Records drawn from a dataset:
optic atrophy 10
Homo sapiens, Alliance of Genome Resources disease annotations

An optic atrophy characterized by early-onset optic neuropathy and mitochondrial defects that has material basis in homozygous or compound heterozygous mutation in the RTN4IP1 gene on chromosome 6q21.

Identifier: DOID:0111434
Synonyms: OPA10; optic atrophy 10 with or without ataxia, impaired intellectual development and seizures; OPTIC ATROPHY 10 WITH OR WITHOUT ATAXIA, INTELLECTUAL DISABILITY, AND SEIZURES; optic atrophy 10 with or without ataxia, mental retardation, and seizures; RTN4IP1-RELATED CONDITION; RTN4IP1-related disorders
Parent terms: is a autosomal dominant disease; is a intellectual disability; is a visual epilepsy; is a Ataxia; is a Hereditary Optic Atrophies
Evidence codes: IAGP association of genotype and phenotype

Associated genes (1):
- RTN4IP1 (reticulon 4 interacting protein 1): implicated, IAGP
# delayed heart development

Organism: Mus musculus
Source: Mouse Genome Informatics, Mammalian Phenotype annotations of single-gene genotypes

late onset of the induction and/or differentiation of the heart

Genes whose perturbation gives this phenotype (23):
- Tmem70 (transmembrane protein 70): Tmem70<tm1a(KOMP)Wtsi>/Tmem70<tm1a(KOMP)Wtsi> PMID:28173120
- Angpt1 (angiopoietin 1): Angpt1<tm1Sato>/Angpt1<tm1Sato> PMID:8980224; Angpt1<tm2Sato>/Angpt1<tm2Sato> PMID:8980224
- Nodal (nodal growth differentiation factor): Nodal<TgR(MPSVNeo)413.dRob>/Nodal<tm6Rob> PMID:15454269
- Ep300 (E1A binding protein p300): Ep300<tm1Reck>/Ep300<+> PMID:14517255
- Cdh5 (cadherin 5): Cdh5<tm1.1Pec>/Cdh5<tm1.1Pec> PMID:10428027; Cdh5<tm1Pec>/Cdh5<tm1Pec> PMID:10428027; Cdh5<tm2Pec>/Cdh5<tm2Pec> PMID:10428027
- Cflar (CASP8 and FADD-like apoptosis regulator): Cflar<tm1Mak>/Cflar<tm1Mak> PMID:10894163
- Sumo2 (small ubiquitin-like modifier 2): Sumo2<tm1Weiy>/Sumo2<tm1Weiy> PMID:24891386
- Vegfa (vascular endothelial growth factor A): Vegfa<tm1Gne>/Vegfa<+> PMID:8602242; Vegfa<tm2.1Nagy>/Vegfa<tm2.1Nagy> PMID:11934854
- Bmp2 (bone morphogenetic protein 2): Bmp2<tm1Brd>/Bmp2<tm1Brd> PMID:8898212
- Ryr1 (ryanodine receptor 1, skeletal muscle): Ryr1<tm1.1Dhm>/Ryr1<tm1.1Dhm> PMID:18003898
- Mecr (mitochondrial trans-2-enoyl-CoA reductase): Mecr<tm1.1(fabI)Akast>/Mecr<tm1.1(fabI)Akast> PMID:28369354
- Egln1 (egl-9 family hypoxia-inducible factor 1): Egln1<tm1Fong>/Egln1<tm1Fong> PMID:16966370
- Rps6ka6 (ribosomal protein S6 kinase A6): Rps6ka6<Gt(RRS057)Byg>/Y
- Nkx2-5 (NK2 homeobox 5): Nkx2-5<tm1.1Burg>/Nkx2-5<tm1.1Burg> PMID:28302382
- Ptk2 (PTK2 protein tyrosine kinase 2): Ptk2<tm1Heen>/Ptk2<tm1Heen> PMID:19776009
- T (brachyury, T-box transcription factor T): T/T
- Actc1 (actin, alpha, cardiac muscle 1): Actc1<tm1Jll>/Actc1<tm1Jll> PMID:14605248
- Foxa2 (forkhead box A2): Foxa2<tm2(cre/Esr1*)Moon>/Foxa2<tm2(cre/Esr1*)Moon> PMID:18161057
- Ccm2 (cerebral cavernous malformation 2): Ccm2<tm1.1Etl>/Ccm2<tm1.1Etl> PMID:19259391
- Adam10 (a disintegrin and metallopeptidase domain 10): Adam10<tm1Psa>/Adam10<tm1Psa> PMID:12354787
- Csde1 (cold shock domain containing E1, RNA binding): Csde1<tm1Fda>/Csde1<tm1Fda> PMID:28386023
- Smad5 (SMAD family member 5): Smad5<tm1Zuk>/Smad5<tm1Zuk> PMID:10079226
- Vcl (vinculin): Vcl<tm1Eda>/Vcl<tm1Eda> PMID:9486805

Further genes annotated to more specific terms (9):
- Gata4 (GATA binding protein 4)
- Ptprj (protein tyrosine phosphatase receptor type J)
- Foxo1 (forkhead box O1)
- Tal1 (T cell acute lymphocytic leukemia 1)
- Ccdc160 (coiled-coil domain containing 160)
- Tbx3 (T-box 3)
- Fhod3 (formin homology 2 domain containing 3)
- Pkn2 (protein kinase N2)
- Kif3a (kinesin family member 3A)

Identifier: MP:0012082
Synonyms: delayed cardiac development; delayed cardiogenesis
Parent terms: is a abnormal heart development
Child terms with annotated genes: delayed heart looping (9)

__Exercise__
Look back at the data above. Transcribe exactly the lines starting at the line that contains "- Actc1 (actin, alpha, cardiac" and ending at the line that contains "Further genes annotated".

__Task result__
- Actc1 (actin, alpha, cardiac muscle 1): Actc1<tm1Jll>/Actc1<tm1Jll> PMID:14605248
- Foxa2 (forkhead box A2): Foxa2<tm2(cre/Esr1*)Moon>/Foxa2<tm2(cre/Esr1*)Moon> PMID:18161057
- Ccm2 (cerebral cavernous malformation 2): Ccm2<tm1.1Etl>/Ccm2<tm1.1Etl> PMID:19259391
- Adam10 (a disintegrin and metallopeptidase domain 10): Adam10<tm1Psa>/Adam10<tm1Psa> PMID:12354787
- Csde1 (cold shock domain containing E1, RNA binding): Csde1<tm1Fda>/Csde1<tm1Fda> PMID:28386023
- Smad5 (SMAD family member 5): Smad5<tm1Zuk>/Smad5<tm1Zuk> PMID:10079226
- Vcl (vinculin): Vcl<tm1Eda>/Vcl<tm1Eda> PMID:9486805

Further genes annotated to more specific terms (9):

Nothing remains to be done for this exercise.